● **THE TASK**
Lines that contain "Thyrotropin": how many are there in the listing below? Answer with a number and nothing more.
-=-=-=-=-
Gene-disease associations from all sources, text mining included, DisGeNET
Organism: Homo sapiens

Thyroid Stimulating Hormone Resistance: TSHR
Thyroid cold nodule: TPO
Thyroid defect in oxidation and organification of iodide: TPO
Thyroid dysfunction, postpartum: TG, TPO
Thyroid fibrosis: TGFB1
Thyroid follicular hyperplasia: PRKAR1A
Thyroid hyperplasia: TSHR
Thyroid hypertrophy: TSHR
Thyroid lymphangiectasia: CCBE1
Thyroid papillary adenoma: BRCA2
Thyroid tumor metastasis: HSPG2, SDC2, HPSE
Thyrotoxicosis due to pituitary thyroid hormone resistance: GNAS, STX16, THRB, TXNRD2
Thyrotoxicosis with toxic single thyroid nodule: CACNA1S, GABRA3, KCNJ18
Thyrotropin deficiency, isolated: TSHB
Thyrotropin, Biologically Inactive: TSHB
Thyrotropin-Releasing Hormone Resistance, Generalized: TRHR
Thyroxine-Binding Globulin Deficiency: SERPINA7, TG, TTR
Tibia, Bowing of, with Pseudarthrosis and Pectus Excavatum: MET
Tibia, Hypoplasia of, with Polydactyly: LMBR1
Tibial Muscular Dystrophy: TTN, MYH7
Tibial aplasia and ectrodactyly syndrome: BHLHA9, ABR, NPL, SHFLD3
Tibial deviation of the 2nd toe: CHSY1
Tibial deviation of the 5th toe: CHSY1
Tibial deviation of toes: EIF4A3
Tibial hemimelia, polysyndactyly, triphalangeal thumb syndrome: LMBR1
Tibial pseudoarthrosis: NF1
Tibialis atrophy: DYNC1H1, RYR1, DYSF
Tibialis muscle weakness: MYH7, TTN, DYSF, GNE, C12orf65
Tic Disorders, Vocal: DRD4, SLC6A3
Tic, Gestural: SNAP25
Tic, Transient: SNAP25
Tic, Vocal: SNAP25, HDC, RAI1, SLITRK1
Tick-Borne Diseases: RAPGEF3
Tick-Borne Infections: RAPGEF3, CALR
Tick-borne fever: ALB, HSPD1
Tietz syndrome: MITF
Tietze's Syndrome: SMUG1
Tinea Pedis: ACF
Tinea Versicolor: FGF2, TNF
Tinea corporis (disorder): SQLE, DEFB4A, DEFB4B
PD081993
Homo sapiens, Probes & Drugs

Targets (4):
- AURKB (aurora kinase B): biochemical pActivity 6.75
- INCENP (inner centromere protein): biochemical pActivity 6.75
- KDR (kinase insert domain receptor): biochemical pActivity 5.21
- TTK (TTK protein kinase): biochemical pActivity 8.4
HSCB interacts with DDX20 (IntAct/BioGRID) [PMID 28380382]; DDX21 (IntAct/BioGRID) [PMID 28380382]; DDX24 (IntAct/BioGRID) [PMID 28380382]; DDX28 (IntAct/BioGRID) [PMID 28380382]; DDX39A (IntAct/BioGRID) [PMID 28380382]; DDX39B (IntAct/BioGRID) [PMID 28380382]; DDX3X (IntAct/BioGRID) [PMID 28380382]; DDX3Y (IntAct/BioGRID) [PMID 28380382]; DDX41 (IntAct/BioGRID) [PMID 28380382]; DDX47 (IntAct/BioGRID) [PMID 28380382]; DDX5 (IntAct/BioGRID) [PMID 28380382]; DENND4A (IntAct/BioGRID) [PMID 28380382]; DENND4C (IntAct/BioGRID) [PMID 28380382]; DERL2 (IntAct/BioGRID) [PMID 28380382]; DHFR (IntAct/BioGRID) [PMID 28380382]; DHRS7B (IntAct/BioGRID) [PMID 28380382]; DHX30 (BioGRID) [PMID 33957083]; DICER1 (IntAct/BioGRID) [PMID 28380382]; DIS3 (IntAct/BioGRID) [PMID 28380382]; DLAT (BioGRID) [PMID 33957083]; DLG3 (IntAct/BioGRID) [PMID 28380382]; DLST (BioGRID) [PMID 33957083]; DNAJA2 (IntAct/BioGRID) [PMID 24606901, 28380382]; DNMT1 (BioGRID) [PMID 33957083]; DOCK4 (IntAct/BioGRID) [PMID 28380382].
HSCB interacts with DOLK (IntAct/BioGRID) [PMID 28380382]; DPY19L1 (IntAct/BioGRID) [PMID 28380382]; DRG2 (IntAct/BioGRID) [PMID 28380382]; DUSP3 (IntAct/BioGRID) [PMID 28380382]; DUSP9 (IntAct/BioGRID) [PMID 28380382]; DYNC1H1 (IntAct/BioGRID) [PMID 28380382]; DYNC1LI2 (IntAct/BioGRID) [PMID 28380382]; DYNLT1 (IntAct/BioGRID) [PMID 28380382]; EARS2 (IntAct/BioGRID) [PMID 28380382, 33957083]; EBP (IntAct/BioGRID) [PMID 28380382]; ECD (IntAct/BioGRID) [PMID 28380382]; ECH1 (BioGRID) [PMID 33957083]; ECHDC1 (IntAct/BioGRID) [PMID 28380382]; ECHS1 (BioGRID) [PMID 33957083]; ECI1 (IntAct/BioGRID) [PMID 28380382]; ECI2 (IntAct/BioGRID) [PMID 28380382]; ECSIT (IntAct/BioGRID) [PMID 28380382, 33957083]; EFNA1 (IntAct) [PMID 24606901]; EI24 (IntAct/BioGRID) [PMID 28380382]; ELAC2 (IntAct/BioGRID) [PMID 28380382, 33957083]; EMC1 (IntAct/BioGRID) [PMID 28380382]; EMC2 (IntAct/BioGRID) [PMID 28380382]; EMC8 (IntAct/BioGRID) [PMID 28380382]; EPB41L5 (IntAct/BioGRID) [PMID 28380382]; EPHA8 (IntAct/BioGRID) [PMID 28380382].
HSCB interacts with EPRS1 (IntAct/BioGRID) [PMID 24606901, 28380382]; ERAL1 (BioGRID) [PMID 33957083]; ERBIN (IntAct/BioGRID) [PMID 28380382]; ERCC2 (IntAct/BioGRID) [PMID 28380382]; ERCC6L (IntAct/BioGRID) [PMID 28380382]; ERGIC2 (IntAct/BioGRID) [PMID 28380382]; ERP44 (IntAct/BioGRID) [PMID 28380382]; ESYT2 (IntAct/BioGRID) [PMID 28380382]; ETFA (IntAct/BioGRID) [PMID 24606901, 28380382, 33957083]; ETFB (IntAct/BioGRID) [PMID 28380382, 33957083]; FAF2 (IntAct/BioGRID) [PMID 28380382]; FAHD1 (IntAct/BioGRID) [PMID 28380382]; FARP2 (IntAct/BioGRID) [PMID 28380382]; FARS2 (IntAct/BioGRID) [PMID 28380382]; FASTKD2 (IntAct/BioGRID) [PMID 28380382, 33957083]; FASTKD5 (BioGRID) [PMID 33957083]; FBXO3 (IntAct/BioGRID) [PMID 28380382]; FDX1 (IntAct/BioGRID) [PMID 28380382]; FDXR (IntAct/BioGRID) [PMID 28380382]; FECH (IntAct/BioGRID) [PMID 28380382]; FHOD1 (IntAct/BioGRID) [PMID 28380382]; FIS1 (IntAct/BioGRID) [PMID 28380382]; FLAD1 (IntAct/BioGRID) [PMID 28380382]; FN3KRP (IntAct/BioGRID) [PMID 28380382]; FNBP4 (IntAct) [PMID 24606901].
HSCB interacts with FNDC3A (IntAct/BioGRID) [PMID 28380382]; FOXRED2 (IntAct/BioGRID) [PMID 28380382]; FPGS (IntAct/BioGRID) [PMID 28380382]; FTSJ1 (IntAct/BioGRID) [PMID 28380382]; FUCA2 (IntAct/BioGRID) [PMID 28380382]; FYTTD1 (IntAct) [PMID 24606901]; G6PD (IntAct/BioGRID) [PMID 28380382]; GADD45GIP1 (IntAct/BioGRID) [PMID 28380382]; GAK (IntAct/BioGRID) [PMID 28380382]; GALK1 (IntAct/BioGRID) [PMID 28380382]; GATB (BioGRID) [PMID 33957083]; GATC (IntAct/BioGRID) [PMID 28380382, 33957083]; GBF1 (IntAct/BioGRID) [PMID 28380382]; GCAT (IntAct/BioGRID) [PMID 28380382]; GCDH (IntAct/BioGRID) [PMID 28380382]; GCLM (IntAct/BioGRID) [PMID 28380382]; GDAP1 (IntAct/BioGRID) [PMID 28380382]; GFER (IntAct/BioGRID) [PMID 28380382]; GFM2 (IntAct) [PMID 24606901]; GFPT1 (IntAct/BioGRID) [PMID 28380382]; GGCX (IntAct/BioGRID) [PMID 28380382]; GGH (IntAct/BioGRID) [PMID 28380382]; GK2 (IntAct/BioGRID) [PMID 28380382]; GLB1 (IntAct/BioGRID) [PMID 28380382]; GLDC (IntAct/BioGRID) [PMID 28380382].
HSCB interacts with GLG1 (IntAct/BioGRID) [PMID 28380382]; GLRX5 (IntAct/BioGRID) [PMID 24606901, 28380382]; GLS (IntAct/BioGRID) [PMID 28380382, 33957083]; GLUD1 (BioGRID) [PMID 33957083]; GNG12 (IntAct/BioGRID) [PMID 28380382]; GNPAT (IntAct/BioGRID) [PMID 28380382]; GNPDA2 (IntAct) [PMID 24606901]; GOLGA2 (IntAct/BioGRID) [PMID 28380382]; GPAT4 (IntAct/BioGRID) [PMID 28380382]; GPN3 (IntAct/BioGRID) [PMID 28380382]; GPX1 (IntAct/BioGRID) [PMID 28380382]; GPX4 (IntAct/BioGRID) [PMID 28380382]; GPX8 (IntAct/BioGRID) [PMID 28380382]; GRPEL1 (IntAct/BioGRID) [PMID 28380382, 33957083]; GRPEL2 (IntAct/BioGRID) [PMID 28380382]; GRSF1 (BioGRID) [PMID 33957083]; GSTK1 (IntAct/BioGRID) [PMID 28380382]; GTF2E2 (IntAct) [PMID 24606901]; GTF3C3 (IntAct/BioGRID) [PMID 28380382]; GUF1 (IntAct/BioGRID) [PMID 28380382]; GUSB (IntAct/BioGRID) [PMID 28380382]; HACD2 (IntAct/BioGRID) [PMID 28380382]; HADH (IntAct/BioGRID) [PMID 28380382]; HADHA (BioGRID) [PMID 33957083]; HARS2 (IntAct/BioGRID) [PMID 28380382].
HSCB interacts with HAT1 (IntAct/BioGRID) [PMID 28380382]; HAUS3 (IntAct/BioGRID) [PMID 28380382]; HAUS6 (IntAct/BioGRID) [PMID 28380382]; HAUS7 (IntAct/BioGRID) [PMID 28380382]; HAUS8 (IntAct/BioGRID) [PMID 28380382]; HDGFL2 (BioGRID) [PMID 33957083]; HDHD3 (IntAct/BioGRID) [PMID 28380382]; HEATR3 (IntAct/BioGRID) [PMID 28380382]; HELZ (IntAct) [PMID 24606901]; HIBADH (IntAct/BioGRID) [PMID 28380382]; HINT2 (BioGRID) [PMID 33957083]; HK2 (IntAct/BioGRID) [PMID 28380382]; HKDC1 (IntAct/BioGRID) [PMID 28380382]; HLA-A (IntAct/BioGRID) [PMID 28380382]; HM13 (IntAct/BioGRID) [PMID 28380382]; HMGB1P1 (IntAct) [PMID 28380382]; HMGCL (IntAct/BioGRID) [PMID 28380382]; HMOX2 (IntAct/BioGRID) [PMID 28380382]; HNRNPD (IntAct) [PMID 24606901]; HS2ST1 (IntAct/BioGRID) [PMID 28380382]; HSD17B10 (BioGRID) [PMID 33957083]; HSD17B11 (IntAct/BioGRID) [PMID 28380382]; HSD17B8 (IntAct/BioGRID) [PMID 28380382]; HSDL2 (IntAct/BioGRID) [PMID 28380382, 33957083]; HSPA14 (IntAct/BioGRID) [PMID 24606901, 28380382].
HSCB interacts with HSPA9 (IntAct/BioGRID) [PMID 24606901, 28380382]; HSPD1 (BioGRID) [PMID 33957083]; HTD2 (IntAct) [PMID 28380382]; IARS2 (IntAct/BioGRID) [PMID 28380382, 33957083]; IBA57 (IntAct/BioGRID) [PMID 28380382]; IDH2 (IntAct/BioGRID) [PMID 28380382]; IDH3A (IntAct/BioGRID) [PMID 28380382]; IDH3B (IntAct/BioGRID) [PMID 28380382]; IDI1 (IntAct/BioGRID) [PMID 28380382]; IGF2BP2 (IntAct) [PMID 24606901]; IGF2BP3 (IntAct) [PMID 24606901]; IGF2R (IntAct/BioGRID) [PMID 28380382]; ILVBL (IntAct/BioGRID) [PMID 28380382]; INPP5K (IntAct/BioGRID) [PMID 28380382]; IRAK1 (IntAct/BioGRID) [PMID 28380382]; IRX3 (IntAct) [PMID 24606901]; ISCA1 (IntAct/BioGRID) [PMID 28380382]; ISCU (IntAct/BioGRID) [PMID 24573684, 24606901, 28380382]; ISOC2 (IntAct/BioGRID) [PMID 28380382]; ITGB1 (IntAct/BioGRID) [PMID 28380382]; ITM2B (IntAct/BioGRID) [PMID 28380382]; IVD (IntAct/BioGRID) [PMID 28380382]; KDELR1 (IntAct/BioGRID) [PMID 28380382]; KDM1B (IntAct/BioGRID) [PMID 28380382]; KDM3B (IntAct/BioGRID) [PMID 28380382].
-=-=-=-=-
● **SOLUTION FOR THIS EXERCISE**
3